Thwarted in their halfhearted attempt at conversions, the fighters separated about 35 teenage girls and young women from the rest, crammed them into a few cars and drove away. The militants herded the older women and young children into the farmhouse and locked the door.

Then they lined the men and teenaged boys against the wall of the stables — around 40 in all, including Talal.

There were too many of them, too bunched up, to efficiently mow down, so the fighters then ordered them to lie on the ground in a row, Talal said.
That was when his uncle told him to make a run for it. Talal bolted into his uncle’s hayfield, as did several other men. The militants fired at them, and the bullets ignited the hay, dry from the summer sun. The fire covered Talal’s escape, and he took shelter in a nearby creek.

There he hid, listening as the gunmen shot his family to death. He eventually fled toward the mountain, joined by three others who had survived the massacre. Four out of 40.

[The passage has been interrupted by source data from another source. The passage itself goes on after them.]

Methane metabolism - Mannheimia varigena USDA-ARS-USMARC-1296
KEGG pathway mvi00680
Organism: Mannheimia varigena USDA-ARS-USMARC-1296 (Prokaryotes > Bacteria > other Gammaproteobacteria > Mannheimia)
Class: Metabolism > Energy metabolism

Methane is metabolized principally by methanotrophs and methanogens in the global carbon cycle. Methanotrophs consume methane as the only source of carbon, while methanogens produce methane as a metabolic byproduct. Methylotrophs, which are microorganisms that can obtain energy for growth by oxidizing one-carbon compounds, such as methanol and methane, are situated between methanotrophs and methanogens. Methanogens can obtain energy for growth by converting a limited number of substrates to methane under anaerobic conditions. Three types of methanogenic pathways are known: CO2 to methane, methanol to methane, and acetate to methane. Methanogens use 2-mercaptoethanesulfonate (CoM; coenzyme M) as the terminal methyl carrier in methanogenesis and have four enzymes for CoM biosynthesis. Coenzyme B-Coenzyme M heterodisulfide reductase (Hdr), requiring for the final reaction steps of methanogenic pathway, is divided into two types: cytoplasmic HdrABC in most methanogens and membrane-bound HdrED in Methanosarcina species. In methanotrophs and methyltrophs methane is oxidized to form formaldehyde, which is at the diverging point for further oxidation to CO2 for energy source and assimilation for biosynthesis. There are three pathways that convert formaldehyde to C2 or C3 compounds: serine pathway, ribulose monophosphate pathway, and xylulose monophosphate pathway. The first two pathways are found in prokaryotes and the third is found in yeast. As a special case of methylotrophs, various amines can be used as carbon sources in trimethylamine metabolism.

Serine biosynthesis, glycerate-3P => serine (module M00020, complete in this genome):
Step 1: 3-Phospho-D-glycerate => 3-Phosphonooxypyruvate. 3-Phospho-D-glycerate + NAD+ <=> 3-Phosphonooxypyruvate + NADH + H+ (R01513, EC 1.1.1.95). Catalysed by D-3-phosphoglycerate dehydrogenase / 2-oxoglutarate reductase: X808_3220.
Step 2: 3-Phosphonooxypyruvate => O-Phospho-L-serine. O-Phospho-L-serine + 2-Oxoglutarate <=> 3-Phosphonooxypyruvate + L-Glutamate (R04173, EC 2.6.1.52). Catalysed by phosphoserine aminotransferase: X808_9790.
Step 3: O-Phospho-L-serine => L-Serine. O-Phospho-L-serine + H2O <=> L-Serine + Orthophosphate (R00582, EC 3.1.3.3). Catalysed by phosphoserine phosphatase: X808_16600.

Formaldehyde assimilation, xylulose monophosphate pathway (module M00344, partly present):
Step 1: Formaldehyde => Glycerone. Reaction R01440. No gene of this genome is placed on this step.
Step 2: Glycerone => Glycerone phosphate. Reaction R01011. No gene of this genome is placed on this step.
Step 3: Glycerone phosphate <=> D-Fructose 1,6-bisphosphate. D-Fructose 1,6-bisphosphate <=> Glycerone phosphate + D-Glyceraldehyde 3-phosphate (R01068, EC 4.1.2.13). Catalysed by fructose-bisphosphate aldolase, class II: X808_6230.
Step 4: D-Fructose 1,6-bisphosphate => D-Fructose 6-phosphate. D-Fructose 1,6-bisphosphate + H2O <=> D-Fructose 6-phosphate + Orthophosphate (R00762, EC 3.1.3.11). Catalysed by fructose-1,6-bisphosphatase II: X808_10340; fructose-1,6-bisphosphatase I: X808_2730.

Further reactions:
Glycine => L-Serine. 5,10-Methylenetetrahydrofolate + Glycine + H2O <=> Tetrahydrofolate + L-Serine (R00945, EC 2.1.2.1). Catalysed by glycine hydroxymethyltransferase: X808_5340.
2-Phospho-D-glycerate <=> Phosphoenolpyruvate. 2-Phospho-D-glycerate <=> Phosphoenolpyruvate + H2O (R00658, EC 4.2.1.11). Catalysed by enolase 1/2/3: X808_6720.
Phosphoenolpyruvate => Oxaloacetate. Orthophosphate + Oxaloacetate <=> H2O + Phosphoenolpyruvate + CO2 (R00345, EC 4.1.1.31). Catalysed by phosphoenolpyruvate carboxylase: X808_7600.
Oxaloacetate => (S)-Malate. (S)-Malate + NAD+ <=> Oxaloacetate + NADH + H+ (R00342, EC 1.1.1.37). Catalysed by malate dehydrogenase: X808_16560.
Acetate <=> Acetyl phosphate. ATP + Acetate <=> ADP + Acetyl phosphate (R00315, EC 2.7.2.1). Catalysed by acetate kinase: X808_10430.
Acetyl phosphate <=> Acetyl-CoA. Acetyl-CoA + Orthophosphate <=> CoA + Acetyl phosphate (R00230, EC 2.3.1.8). Catalysed by phosphate acetyltransferase: X808_10420.
(2R)-3-Sulfolactate => 3-Sulfopyruvate. (2R)-3-Sulfolactate + NAD+ <=> 3-Sulfopyruvate + NADH + H+ (R07136, EC 1.1.1.37). Catalysed by malate dehydrogenase: X808_16560.
D-Fructose 6-phosphate => D-Fructose 1,6-bisphosphate. ATP + D-Fructose 6-phosphate <=> ADP + D-Fructose 1,6-bisphosphate (R00756, EC 2.7.1.11). Catalysed by 6-phosphofructokinase 1: X808_7060.
L-Serine => 5,10-Methylenetetrahydromethanopterin. L-Serine + 5,6,7,8-Tetrahydromethanopterin <=> 5,10-Methylenetetrahydromethanopterin + Glycine + H2O (R09099, EC 2.1.2.1). Catalysed by glycine hydroxymethyltransferase: X808_5340.
2-Phospho-D-glycerate <=> 3-Phospho-D-glycerate (R01518, EC 5.4.2.11). Catalysed by 2,3-bisphosphoglycerate-dependent phosphoglycerate mutase: X808_12480.
Formate => CO2. Formate + NAD+ <=> H+ + CO2 + NADH (R00519, EC 1.17.1.9). Catalysed by formate dehydrogenase major subunit: X808_6320, X808_6330; formate dehydrogenase iron-sulfur subunit: X808_6310; formate dehydrogenase subunit gamma: X808_6300.
S-(Hydroxymethyl)glutathione => S-Formylglutathione. S-(Hydroxymethyl)glutathione + NAD+ <=> S-Formylglutathione + NADH + H+ (R06983, EC 1.1.1.284). Catalysed by S-(hydroxymethyl)glutathione dehydrogenase / alcohol dehydrogenase: X808_18620.
S-Formylglutathione => Formate. S-Formylglutathione + H2O <=> Formate + Glutathione (R00527, EC 3.1.2.12). Catalysed by S-formylglutathione hydrolase: X808_18610.
Trimethylamine N-oxide => Trimethylamine. Trimethylamine + 2 Ferricytochrome c + H2O <=> Trimethylamine N-oxide + 2 Ferrocytochrome c + 2 H+ (R02560, EC 1.7.2.3). Catalysed by trimethylamine-N-oxide reductase (cytochrome c): X808_2350; trimethylamine-N-oxide reductase (cytochrome c): X808_10630, X808_10710.

Other genes on the map:
X808_2340: reductase [K03532]
X808_2360: TorA chaperone [K03533]
X808_10720: Cytochrome c-type protein TorY [K07821]

Modules complete in this genome:
Serine biosynthesis, glycerate-3P => serine (M00020)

Back at the farm, the gunmen eventually left and the women and children emerged, looking around with growing horror.

Nouri Murat, Talal’s mother, found her husband. His body was untouched, but his head was shattered. Her daughters, she said, were confused at first.
“This is strange, this body is wearing my father’s clothes,” one of them said. As Nouri frantically searched around the property for any surviving menfolk, her 9-year-old daughter Rukhan lay down beside her father’s corpse.

Finally, other women persuaded the family to head to the mountain before the Daesh fighters returned.

As they began the long walk north, Nouri noticed Rukhan’s bloody fist. Fearing her daughter was wounded, she pried open the girl’s clenched fingers. Inside were a handful of her father’s teeth.

‘THEY DON’T EVEN TRY TO HIDE THEIR CRIMES’

Nearly every area freed from Daesh control has unmasked new mass graves, like one found by the sports stadium in the Iraqi city of Ramadi. Many of the graves themselves are easy enough to find, most covered with just a thin coating of earth.

“They don’t even try to hide their crimes,” said Sirwan Jalal, the director of Iraqi Kurdistan’s agency in charge of mass graves. “They are beheading them, shooting them, running them over in cars, all kinds of killing techniques, and they don’t even try to hide it.”

No one outside Daesh has seen the Iraqi ravine where hundreds of prison inmates were killed point blank and then torched. Satellite images of scraped dirt along the river point to its location, according to Steve Wood of AllSource. His analysts triangulated survivors’ accounts and began to systematically search the desert according to their descriptions of that day, June 10, 2014.

Justice has been done in at least one IS mass killing — that of about 1,700 Iraqi soldiers who were forced to lie face-down in a ditch and then machine-gunned at Camp Speicher. On Aug. 21, 36 men convicted in those killings were hanged at Iraq’s Nasiriyah prison.

But justice is likely to be elusive in areas still firmly under Daesh control, even though the extremists have filmed themselves committing the atrocities. That’s the case for a deep natural sinkhole outside Mosul that is now a pit of corpses. In Syria’s Raqqa province, thousands of bodies are believed to have been thrown into the giant al-Houta crevasse.

Conditions in much of Syria remain a mystery. Activists believe there are hundreds of mass graves in Daesh-controlled areas that can only be explored when fighting stops. By that time, they fear any effort to document the massacres, exhume and identify the remains will become infinitely more complicated.

Working behind Daesh lines, local residents have informally documented some mass graves, even partially digging some up. Some of the worst have been found in the eastern province of Deir el-Zour. There, 400 members of the Shueitat tribe were found in one grave, just some of the up to 1,000 members of the tribe believed to have been massacred by Daesh when the militants took over the area, said Ziad Awad, the editor of an online publication on Deir el-Zour called The Eye of the City who is trying to document the graves.